The chart below shows the reserve account contributions from the start of the district through 2017.

At the end of 2017, based on records from the county, the reserve account balance was $158,640.97, of which $12,431.11 is from interest. This may seem like a lot of money, but remember that it is now taking more than half a million dollars a year to run the district and clinic together.

According to a document Vic saved from his time as a Hospital District Commissioner in March of 2005 when the district was starting out, the amount remaining from the original grant was about $60,000, and about $80,000 remained from pre-district clinic billings, for an estimated total of $140,000. If accurate, the district has only added about $20,000 to reserves since 2005. Remember that the clinic opened in 2003 supported by a federal grant and patient revenues, and the taxing district was established in 2005. The left over grant money was intended to tie the clinic over to taxpayer support, but much of it was put incrementally into reserves when the district and clinic were able to operate on the tax revenues. The bulk of deposits were made before 2012. Virginia Lester left at the end of that year.

The current yearly budgets do not routinely set aside funds for reserves. The money added in 2016 was added in March, apparently before the financial challenges of that year became clear, and may have been added based on the substantial pharmacy revenues from 2015. Pharmacy revenue planned in the 2016 budget shown above was about $14,000 higher than actuals, suggesting that the 2015 pharmacy revenues may have led to over-optimistic expectations for 2016.

Patient Count

Shanon Hardie and the commissioners have expressed repeated concern about declining usage. The fewer patients, the less patient revenue is received by Unity Care, requiring more subsidy from the District in order to balance the books. In the September 2017 district meeting, Shanon Hardie made it clear that the district has the primary responsibility to solve this problem. The chart below shows the number of unique patients by quarter from 2013 Q1 to 2017 Q2:

Here's a patient satisfaction survey from Unity Care at the end of 2016. If the patients who were asked to fill out this questionnaire were not selected randomly, these results (and others like them reported at quarterly meetings) may have given the commissioners an overly optimistic sense of actual patient sentiment and possibly hid problems or issues that should have been addressed.

In contrast, here are the interim satisfaction results of the broader community survey.
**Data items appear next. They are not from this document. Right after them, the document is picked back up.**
Organism: Rattus norvegicus
Source: Gene Ontology annotations
Aspect: molecular function
Evidence codes: IBA biological aspect of ancestor; IEA electronic annotation; ISO sequence orthology; ISS sequence or structural similarity

Genes annotated directly (8):
- Camk2n2: enables, IEA
- Spry4 (sprouty RTK signaling antagonist 4): enables, IBA; IEA; ISO
- Itprip (inositol 1,4,5-trisphosphate receptor interacting protein): enables, IBA; ISO
- Spry1 (sprouty RTK signaling antagonist 1): enables, IBA
- Spry3 (sprouty RTK signaling antagonist 3): enables, IBA
- Ywhab (tyrosine 3-monooxygenase/tryptophan 5-monooxygenase activation protein, beta): enables, ISS; IEA; ISO
- Prkrip1 (PRKR interacting protein 1): enables, IBA; IEA; ISO
- Sh3bp5 (SH3-domain binding protein 5): enables, IBA; ISO

Genes annotated directly: enables, ISO (10):
- Qars1 (glutaminyl-tRNA synthetase 1)
- Socs3 (suppressor of cytokine signaling 3)
- Deptor (DEP domain containing MTOR-interacting protein)
- Trib1 (tribbles pseudokinase 1)
- Nolc1 (nucleolar and coiled-body phosphoprotein 1)
- Dus2 (dihydrouridine synthase 2)
- Hexim1 (HEXIM P-TEFb complex subunit 1)
- Akt1s1 (AKT1 substrate 1)
- Cdkn1b
- Gprc5b (G protein-coupled receptor, class C, group 5, member B)

Genes annotated directly: enables, IEA; ISO (5):
- Camk2n1
- Mbip (MAP3K12 binding inhibitory protein 1)
- Nck1 (NCK adaptor protein 1)
- Smcr8 (SMCR8-C9orf72 complex subunit)
- Trib3 (tribbles pseudokinase 3)

Genes annotated directly: enables, ISS; ISO (5):
Ankle2, Dnajc3, Gskip, Npm1, Parva

Further genes annotated to more specific terms (58):
Ppef2, Spred2, Prkch, Pja2, Prkag2, Cdkn2a, Casp3, Cdkn2c, Prex1, Ibtk, Pkig, Ncs1, Atad3a, Cib1, Lilrb4, Cdkn1a, Prkar2b, Hspb1, Cdkn2d, Gstp1, Ptprb, Akt1, Kat2b, Spry2, Hspa5,
Prkar1b, Ahsg, Spred1, Pkib, Htra2, Cdkn2b, Ywhae, Macroh2a1, Inca1, Prkar2a, Ptprc, Rasip1, Inka2, Pkia, Cdkn1c, Hexim2, Wnk1, Rab13, Prkar1a, Dusp3, Cav1, Rack1, Inka1, Cep43, Ankrd42,
Ppp5c, Hyal2, Lrp6, Dusp22, Rptor, Cit, Tesk1, LOC134479283

GO term: protein kinase inhibitor activity
Binds to and stops, prevents or reduces the activity of a protein kinase.
Identifier: GO:0004860
Parent terms: is a kinase inhibitor activity; is a protein kinase regulator activity
Child terms with annotated genes: protein serine/threonine kinase inhibitor activity (55); protein tyrosine kinase inhibitor activity (11)
Organism: Mus musculus
Source: Enrichr library MGI Mammalian Phenotype 2017
Set type: genes associated with a phenotype

Genes (64):
- Axin1 (axin 1)
- Axin2 (axin 2)
- Barx2 (BarH-like homeobox 2)
- Blmh (bleomycin hydrolase)
- Bmpr1a (bone morphogenetic protein receptor, type 1A)
- Cbs (cystathionine beta-synthase)
- Cgn (cingulin)
- Chuk (conserved helix-loop-helix ubiquitous kinase)
- Col2a1 (collagen, type II, alpha 1)
- Cpap (centrosome assembly and centriole elongation protein)
- Cyp51 (cytochrome P450, family 51)
- Dll3 (delta like canonical Notch ligand 3)
- Dnase1l2 (deoxyribonuclease 1-like 2)
- Dpf2 (double PHD fingers 2)
- Eda (ectodysplasin-A)
- Edaradd (EDAR associated via death domain)
- Epha2 (Eph receptor A2)
- Fgf3 (fibroblast growth factor 3)
- Fgfr1 (fibroblast growth factor receptor 1)
- Fgfr3 (fibroblast growth factor receptor 3)
- Glg1 (golgi apparatus protein 1)
- Hotair (HOX transcript antisense RNA (non-protein coding))
- Hoxb13 (homeobox B13)
- Irs1 (insulin receptor substrate 1)
- Jag2 (jagged 2)
- Jak1 (Janus kinase 1)
- Kat6a (K(lysine) acetyltransferase 6A)
- Kdf1 (keratinocyte differentiation factor 1)
- Krt10 (keratin 10)
- Krt36 (keratin 36)
- Krt5 (keratin 5)
- Lasp1 (LIM and SH3 protein 1)
- Lmna (lamin A)
- Lrig1 (leucine-rich repeats and immunoglobulin-like domains 1)
- Lrp4 (low density lipoprotein receptor-related protein 4)
- Lum (lumican)
- Mis18bp1 (MIS18 binding protein 1)
- Mysm1 (myb-like, SWIRM and MPN domains 1)
- Ndfip1 (Nedd4 family interacting protein 1)
- Noto (notochord homeobox)
- Nsdhl (NAD(P) dependent steroid dehydrogenase-like)
- Papss2 (3'-phosphoadenosine 5'-phosphosulfate synthase 2)
- Pax1 (paired box 1)
- Pax3 (paired box 3)
- Pcsk5 (proprotein convertase subtilisin/kexin type 5)
- Pex3 (peroxisomal biogenesis factor 3)
- Pramel17 (PRAME like 17)
- Psen1 (presenilin 1)
- Ripk4 (receptor-interacting serine-threonine kinase 4)
- Ror2 (receptor tyrosine kinase-like orphan receptor 2)
- Rpl38 (ribosomal protein L38)
- Scx (scleraxis scleraxis bHLH transcription factor)
- Sfn (stratifin)
- Smurf2 (SMAD specific E3 ubiquitin protein ligase 2)
- Sox9 (SRY (sex determining region Y)-box 9)
- Sp8 (trans-acting transcription factor 8)
- Svep1 (sushi, von Willebrand factor type A, EGF and pentraxin domain containing 1)
- Thbs2 (thrombospondin 2)
- THUMPD3-AS1
- Tmem132a (transmembrane protein 132A)
- Twsg1 (twisted gastrulation BMP signaling modulator 1)
- Vangl2 (VANGL planar cell polarity 2)
- Wnt3a (WNT family member 3A)
- Wnt5a (WNT family member 5A)

Set: MP:0002111 abnormal tail morphology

Overall satisfaction is less than 50%, although the vast majority of those who were satisfied say they were "very satisfied".

Summary

Chairman Dick Williams at the February meeting: "I’m beginning to be concerned about can we keep it open. Because we’re going to be losing a lot of money. We’re currently losing money on this year because we didn’t budget in enough to cover Unity’s request."

The district is between the rock of rising costs and the hard place of a fixed tax base. Declining patient use threatens patient revenues, and the district has limited margin and limited reserves to make up that shortfall. The clinic is generating operating deficits and contributions to the reserve account are declining.

The purpose of the district and its subsidies to the clinic is to ensure continuity and stability. The commissioners haven't gotten ahead of their financial challenges. They acknowledge them, but they have never discussed a strategy for addressing them in any meeting we've attended over the last year.

What Can They Do?

We have some recommendations:

Shooting the Messenger

We're very concerned for the Hospital District's future. This is a serious issue. The All Point Bulletin is not serving the community well when it dismisses well founded concerns about the Hospital District's finances and focuses its fire instead on us for pointing them out. Which is funny, coming from that famous champion of open government.